Don’t get him wrong. Wagner loves Britain. He went to stay in Silicon Valley for a year – but said he would’ve “committed suicide” if he permanently settled there.

“I am British and my family’s here so I am not going to move to the US. However, there is a vision and entrepreneurialism in the venture capital market in the US that is unbeatable.

“But what’s so upsetting is that we’re the guys who invented the world wide web. This country has the most amazing vision and creativity is coming out of it. Yet it is not the tech hub of the world. Let’s change it.”

Ask him how, and he’s off, giving us a leaf from his guide to attracting business in the UK.

Chapter one: The “mental” capital gains tax.

“The UK’s capital gains tax is just mental. Why are we taxing people on gains when they risk their capital on taxed incomes? Why should we tax venture capitalists for risking their money on entrepreneurs? It’s just disappointing.”

How about initiatives like Seed Enterprise Investment Scheme (SEIS)?

“Oh! Nobody pays attention to that. People like me are too busy to read those documents, or go to my accountant to get explanations. The process is just too complicated.”

 Chapter two: Don’t start up to sell out

Wagner says that UK investors need to be more adventurous with funding business ideas as that’s what will help Britain produce business rock stars.

“Investors have very clear remit to sell-out. The entrepreneur gets money from a venture capital fund and then he has six years before he/she is forced to exit. We don’t have enough investors in the UK who are in for the long-term.”

Chapter three: Failure is a war wound

The other business blocker that gets on Wagner’s nerves is Britain’s attitude towards failure.
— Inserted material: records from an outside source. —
One subsystem of ecModel_batch (SysBioChalmers/EnzymeConstrained_humanModels), a genome-scale metabolic model of Homo sapiens: 52 reactions and 17 genes.

- H+ [extracellular] + allopurinol [extracellular] => H+ [cytosol] + allopurinol [cytosol]. uptake of allopurinol by the enterocytes, encoded by SLC28A3.
- H2O [cytosol] + O2 [cytosol] + allopurinol [cytosol] + 9.2593e-06 prot_Q06278 [extracellular] => H2O2 [cytosol] + oxypurinol [cytosol]. oxidation of allopurinol to oxypurinol in hepatocytes (No1), encoded by AOX1.
- 3'-S-hydroxy-pravastatin [cytosol] => 3'-S-hydroxy-pravastatin [extracellular]. 3-hydroxy pravastatin exit into portal blood, no gene assigned.
- 3'-S-hydroxy-pravastatin [extracellular] => 3'-S-hydroxy-pravastatin [cytosol]. 3-hydroxy pravastatin exit into portal blood (reversible), no gene assigned.
- ATP + CoA + 3'-S-hydroxy-pravastatin => AMP + PPi + 3'-S-hydroxy-pravastatin-CoA in the cytosol. 3HPVSCOAhc, no gene assigned.
- 3'-S-hydroxy-pravastatin-CoA [cytosol] => 3'-S-hydroxy-pravastatin-CoA [peroxisome]. 3HPVSCOAitx, no gene assigned.
- 3'-S-hydroxy-pravastatin-CoA [peroxisome] => 3'-S-hydroxy-pravastatin-CoA [cytosol]. 3HPVSCOAitx (reversible), no gene assigned.
- 3'-S-hydroxy-pravastatin-CoA [cytosol] => 3'-S-hydroxy-pravastatin-CoA [mitochondria]. 3HPVSCOAitm (reversible), no gene assigned.
- 3'-S-hydroxy-pravastatin-CoA [mitochondria] => 3'-S-hydroxy-pravastatin-CoA [cytosol]. 3HPVSCOAitm, no gene assigned.
- 2 CoA + 2 FAD + 2 H2O + 2 NAD+ + 3'-S-hydroxy-pravastatin-CoA => pmet_3HPVSTETCOAhcm in the mitochondria. beta oxidation of 3-S-hydroxy-pravastatin-CoA to tatranor-CoA derivative in hepatocytes, mitochondria (arm), encoded by ACADVL or HADHA or HADHB.
- 6.825e-06 prot_P49748 [extracellular] + pmet_3HPVSTETCOAhcm [mitochondria] => 2 acetyl-CoA [mitochondria] + 2 FADH2 [mitochondria] + 2 H+ [mitochondria] + 2 NADH [mitochondria] + O2 [mitochondria] + 3'-S-hydroxy-pravastatin-tetranor-CoA [mitochondria]. beta oxidation of 3-S-hydroxy-pravastatin-CoA to tatranor-CoA derivative in hepatocytes, mitochondria (No1), encoded by ACADVL.
- 2.3837e-06 prot_P40939 [extracellular] + pmet_3HPVSTETCOAhcm [mitochondria] => 2 acetyl-CoA [mitochondria] + 2 FADH2 [mitochondria] + 2 H+ [mitochondria] + 2 NADH [mitochondria] + O2 [mitochondria] + 3'-S-hydroxy-pravastatin-tetranor-CoA [mitochondria]. beta oxidation of 3-S-hydroxy-pravastatin-CoA to tatranor-CoA derivative in hepatocytes, mitochondria (No2), encoded by HADHA.
- 1.8769e-05 prot_P55084 [extracellular] + pmet_3HPVSTETCOAhcm [mitochondria] => 2 acetyl-CoA [mitochondria] + 2 FADH2 [mitochondria] + 2 H+ [mitochondria] + 2 NADH [mitochondria] + O2 [mitochondria] + 3'-S-hydroxy-pravastatin-tetranor-CoA [mitochondria]. beta oxidation of 3-S-hydroxy-pravastatin-CoA to tatranor-CoA derivative in hepatocytes, mitochondria (No3), encoded by HADHB.
- 2 CoA + 2 H2O + 2 NAD+ + O2 + 3'-S-hydroxy-pravastatin-CoA => pmet_3HPVSTETCOAhcx in the peroxisome. beta oxidation of 3-S-hydroxy-pravastatin-CoA to tetranor-CoA in hepatocytes, peroxisomes (arm), encoded by ACAA1 or HSD17B4 or ACOX1.
- 1.8769e-05 prot_P09110 [extracellular] + pmet_3HPVSTETCOAhcx [peroxisome] => 2 acetyl-CoA [peroxisome] + 2 H+ [peroxisome] + 2 H2O2 [peroxisome] + 2 NADH [peroxisome] + 3'-S-hydroxy-pravastatin-tetranor-CoA [peroxisome]. beta oxidation of 3-S-hydroxy-pravastatin-CoA to tetranor-CoA in hepatocytes, peroxisomes (No1), encoded by ACAA1.
- 1.4172e-06 prot_P51659 [extracellular] + pmet_3HPVSTETCOAhcx [peroxisome] => 2 acetyl-CoA [peroxisome] + 2 H+ [peroxisome] + 2 H2O2 [peroxisome] + 2 NADH [peroxisome] + 3'-S-hydroxy-pravastatin-tetranor-CoA [peroxisome]. beta oxidation of 3-S-hydroxy-pravastatin-CoA to tetranor-CoA in hepatocytes, peroxisomes (No2), encoded by HSD17B4.
- 12.8601 prot_Q15067 [extracellular] + pmet_3HPVSTETCOAhcx [peroxisome] => 2 acetyl-CoA [peroxisome] + 2 H+ [peroxisome] + 2 H2O2 [peroxisome] + 2 NADH [peroxisome] + 3'-S-hydroxy-pravastatin-tetranor-CoA [peroxisome]. beta oxidation of 3-S-hydroxy-pravastatin-CoA to tetranor-CoA in hepatocytes, peroxisomes (No3), encoded by ACOX1.
- acetaminophen/paracetamol [extracellular] => acetaminophen/paracetamol [cytosol]. uptake of acetaminophen by enterocytes, no gene assigned.
- acetaminophen/paracetamol [cytosol] => acetaminophen/paracetamol [extracellular]. uptake of acetaminophen by enterocytes (reversible), no gene assigned.
- PAPS [cytosol] + acetaminophen/paracetamol [cytosol] + 0.0022401 prot_P50225 [extracellular] => H+ [cytosol] + PAP [cytosol] + sulphate-conjugate-acetaminophen [cytosol]. sulphation of acetaminophen in hepatocytes (No1), encoded by SULT1A1.
- ATP [cytosol] + H2O [cytosol] + sulphate-conjugate-acetaminophen [cytosol] => ADP [cytosol] + H+ [cytosol] + Pi [cytosol] + sulphate-conjugate-acetaminophen [extracellular]. efflux of acetaminophen-sulphate into hepatic vein, encoded by ABCC4.
- H+ [extracellular] + atorvastatin-acid [extracellular] => H+ [cytosol] + atorvastatin-acid [cytosol]. uptake of atorvastatin by enterocytes by MCT1, encoded by SLC16A1.
- H+ [cytosol] + atorvastatin-acid [cytosol] => H+ [extracellular] + atorvastatin-acid [extracellular]. uptake of atorvastatin by enterocytes by MCT1 (reversible), encoded by SLC16A1.
- fluvastatin [cytosol] => fluvastatin [extracellular]. efflux of fluvastatin from enterocytes into portal blood, no gene assigned.
- fluvastatin [extracellular] => fluvastatin [cytosol]. efflux of fluvastatin from enterocytes into portal blood (reversible), no gene assigned.
- fluvastatin [cytosol] => fluvastatin [peroxisome]. FVSitx, no gene assigned.
- fluvastatin [peroxisome] => fluvastatin [cytosol]. FVSitx (reversible), no gene assigned.
- ATP + CoA + fluvastatin => AMP + PPi + fluvastatin-CoA form in the cytosol. FVSCOAhc, no gene assigned.
- fluvastatin-CoA form [cytosol] => fluvastatin-CoA form [peroxisome]. FVSCOAitx, no gene assigned.
- fluvastatin-CoA form [peroxisome] => fluvastatin-CoA form [cytosol]. FVSCOAitx (reversible), no gene assigned.
- 4 CoA + 2 H2O + 4 NAD+ + NADPH + 2 O2 + fluvastatin-CoA form => pmet_PROFVSCOAhc in the peroxisome. beta oxidation (4 cycles) & CYP oxidation of fluvastatin-CoA to des-isoproylpropionic-acid-fluvastatin-CoA in hepatocytes (arm), encoded by ACAA1 or HSD17B4 or ACOX1.
- 1.8769e-05 prot_P09110 [extracellular] + pmet_PROFVSCOAhc [peroxisome] => 4 acetyl-CoA [peroxisome] + 3 H+ [peroxisome] + 2 H2O2 [peroxisome] + 4 NADH [peroxisome] + NADP+ [peroxisome] + des-isoproylpropionic-acid-fluvastatin-CoA [peroxisome]. beta oxidation (4 cycles) & CYP oxidation of fluvastatin-CoA to des-isoproylpropionic-acid-fluvastatin-CoA in hepatocytes (No1), encoded by ACAA1.
- 1.4172e-06 prot_P51659 [extracellular] + pmet_PROFVSCOAhc [peroxisome] => 4 acetyl-CoA [peroxisome] + 3 H+ [peroxisome] + 2 H2O2 [peroxisome] + 4 NADH [peroxisome] + NADP+ [peroxisome] + des-isoproylpropionic-acid-fluvastatin-CoA [peroxisome]. beta oxidation (4 cycles) & CYP oxidation of fluvastatin-CoA to des-isoproylpropionic-acid-fluvastatin-CoA in hepatocytes (No2), encoded by HSD17B4.
- 12.8601 prot_Q15067 [extracellular] + pmet_PROFVSCOAhc [peroxisome] => 4 acetyl-CoA [peroxisome] + 3 H+ [peroxisome] + 2 H2O2 [peroxisome] + 4 NADH [peroxisome] + NADP+ [peroxisome] + des-isoproylpropionic-acid-fluvastatin-CoA [peroxisome]. beta oxidation (4 cycles) & CYP oxidation of fluvastatin-CoA to des-isoproylpropionic-acid-fluvastatin-CoA in hepatocytes (No3), encoded by ACOX1.
- CoA + H2O + NAD+ + fluvastatin => pmet_DEOXFVShc in the peroxisome. formation of deoxy-fluvastatin-dinor (arm), encoded by ACAA1 or HSD17B4 or ACOX1.
- 1.8769e-05 prot_P09110 [extracellular] + pmet_DEOXFVShc [peroxisome] => acetyl-CoA [peroxisome] + H+ [peroxisome] + H2O2 [peroxisome] + NADH [peroxisome] + deoxy-fluvastatin-dinor [peroxisome]. formation of deoxy-fluvastatin-dinor (No1), encoded by ACAA1.
- 1.4172e-06 prot_P51659 [extracellular] + pmet_DEOXFVShc [peroxisome] => acetyl-CoA [peroxisome] + H+ [peroxisome] + H2O2 [peroxisome] + NADH [peroxisome] + deoxy-fluvastatin-dinor [peroxisome]. formation of deoxy-fluvastatin-dinor (No2), encoded by HSD17B4.
- 12.8601 prot_Q15067 [extracellular] + pmet_DEOXFVShc [peroxisome] => acetyl-CoA [peroxisome] + H+ [peroxisome] + H2O2 [peroxisome] + NADH [peroxisome] + deoxy-fluvastatin-dinor [peroxisome]. formation of deoxy-fluvastatin-dinor (No3), encoded by ACOX1.
- ibuprofen-R [extracellular] => ibuprofen-R [cytosol]. passive diffusion of ibuprofen_R, no gene assigned.
- ibuprofen-R [cytosol] => ibuprofen-R [extracellular]. passive diffusion of ibuprofen_R (reversible), no gene assigned.
- ATP [cytosol] + CoA [cytosol] + ibuprofen-R [cytosol] + 0.0095785 prot_P33121 [extracellular] => AMP [cytosol] + PPi [cytosol] + ibuprofen-CoA-R form [cytosol]. thioesterification of ibuprofen_R in hepatocytes (No1), encoded by ACSL1.
- ibuprofen-CoA-R form [cytosol] + 4.5612e-06 prot_Q9UHK6 [extracellular] => ibuprofen-CoA-S form [cytosol]. chiral conversion of R to S form of iburpofen in hepatocytes (No1), encoded by AMACR.
- H2O + ibuprofen-CoA-S form => pmet_IBUP_SACOT2 in the cytosol. hydrolysis of ibuprofen-CoA in hepatocytes (arm), encoded by ACOT8 or ACOT2.
- 1.5964e-07 prot_O14734 [extracellular] + pmet_IBUP_SACOT2 [cytosol] => CoA [cytosol] + H+ [cytosol] + ibuprofen-S [cytosol]. hydrolysis of ibuprofen-CoA in hepatocytes (No1), encoded by ACOT8.
- 8.4175e-07 prot_P49753 [extracellular] + pmet_IBUP_SACOT2 [cytosol] => CoA [cytosol] + H+ [cytosol] + ibuprofen-S [cytosol]. hydrolysis of ibuprofen-CoA in hepatocytes (No2), encoded by ACOT2.
- ibuprofen-CoA-S form [cytosol] + 4.5612e-06 prot_Q9UHK6 [extracellular] => ibuprofen-CoA-R form [cytosol]. chiral conversion of R to S form of iburpofen in hepatocytes (reversible) (No1), encoded by AMACR.
- H2O [endoplasmic reticulum] + cerivastatin-M1-glucuronide [endoplasmic reticulum] + 1.0064e-06 prot_P08236 [extracellular] => glucuronate [endoplasmic reticulum] + cerivastatin-M1 [endoplasmic reticulum]. beta-glucuronidase of cerivastatin-M1-glucuronide to M1 form (No1), encoded by GUSB.
- UDP-glucuronate [endoplasmic reticulum] + cerivastatin-M1 [endoplasmic reticulum] + 1.9399e-07 prot_P22309 [extracellular] => H+ [endoplasmic reticulum] + UDP [endoplasmic reticulum] + cerivastatin-M1-glucuronide [endoplasmic reticulum]. glucuronidation of cerivastatin-M1 (No1), encoded by UGT1A1.
- H2O [endoplasmic reticulum] + cerivastatin-M23-glucuronide [endoplasmic reticulum] + 1.0064e-06 prot_P08236 [extracellular] => glucuronate [endoplasmic reticulum] + cerivastatin-M23 [endoplasmic reticulum]. beta-glucuronidase of cerivastatin-M23-glucuronide to M23 form (No1), encoded by GUSB.
- UDP-glucuronate [endoplasmic reticulum] + cerivastatin-M23 [endoplasmic reticulum] + 1.9399e-07 prot_P22309 [extracellular] => H+ [endoplasmic reticulum] + UDP [endoplasmic reticulum] + cerivastatin-M23-glucuronide [endoplasmic reticulum]. glucuronidation of cerivastatin-M23 (No1), encoded by UGT1A1.
- H2O [endoplasmic reticulum] + simvastatin-acyl-glucuronide [endoplasmic reticulum] + 1.0064e-06 prot_P08236 [extracellular] => glucuronate [endoplasmic reticulum] + H+ [endoplasmic reticulum] + simvastatin dihydroxy acid form [endoplasmic reticulum]. beta-glucuronidation of simvastatin-acyl-glucuronide to simvastatin dihydroxy acid form (No1), encoded by GUSB.
- UDP-glucuronate [endoplasmic reticulum] + simvastatin dihydroxy acid form [endoplasmic reticulum] + 1.9399e-07 prot_P22309 [extracellular] => UDP [endoplasmic reticulum] + simvastatin-acyl-glucuronide [endoplasmic reticulum]. glucuronidation of the open acid form of simvastatin (No1), encoded by UGT1A1.

Genes: SLC28A3, SLC16A1, ABCC4, ACADVL, HADHA, HADHB, ACAA1, HSD17B4, ACOX1, SULT1A1, AOX1, GUSB, UGT1A1, ACSL1, AMACR, ACOT8, ACOT2

Subsystem: Drug metabolism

“If you start a business and you fail, people should say ‘Well done mate!’. People should be supported for attempting.

“You can succeed only if you fail, and failure shouldn’t be seen as a black mark, it should be seen as a war wound. You’ve had a go, learnt from you mistakes, and now you’re going to try again.”

Becoming a billion-dollar company

Towards the end of the interview, Wagner talks about why he’s not ready to rest untll Powa becomes a multi-billion-dollar company.

“Our investor, rumoured to be Wellington, did not invest in us to be worth a few million. Our valuation as part of this investment is in many hundreds of millions of dollars.

“I love saying all this stuff when I am not a public company. If I was a public company and I said all this stuff, I would’ve been slapped up by the forecasting,” he jokes

No shooting for the stars for Wagner – “aiming directly for the moon” is more his style.

But what can Britain do to keep him here?

“You have a very favourably disposed CEO who wants to be here if the conditions are right. But as much as I want it, I don’t see that happening in London.

“I don’t want to take a chance this time.”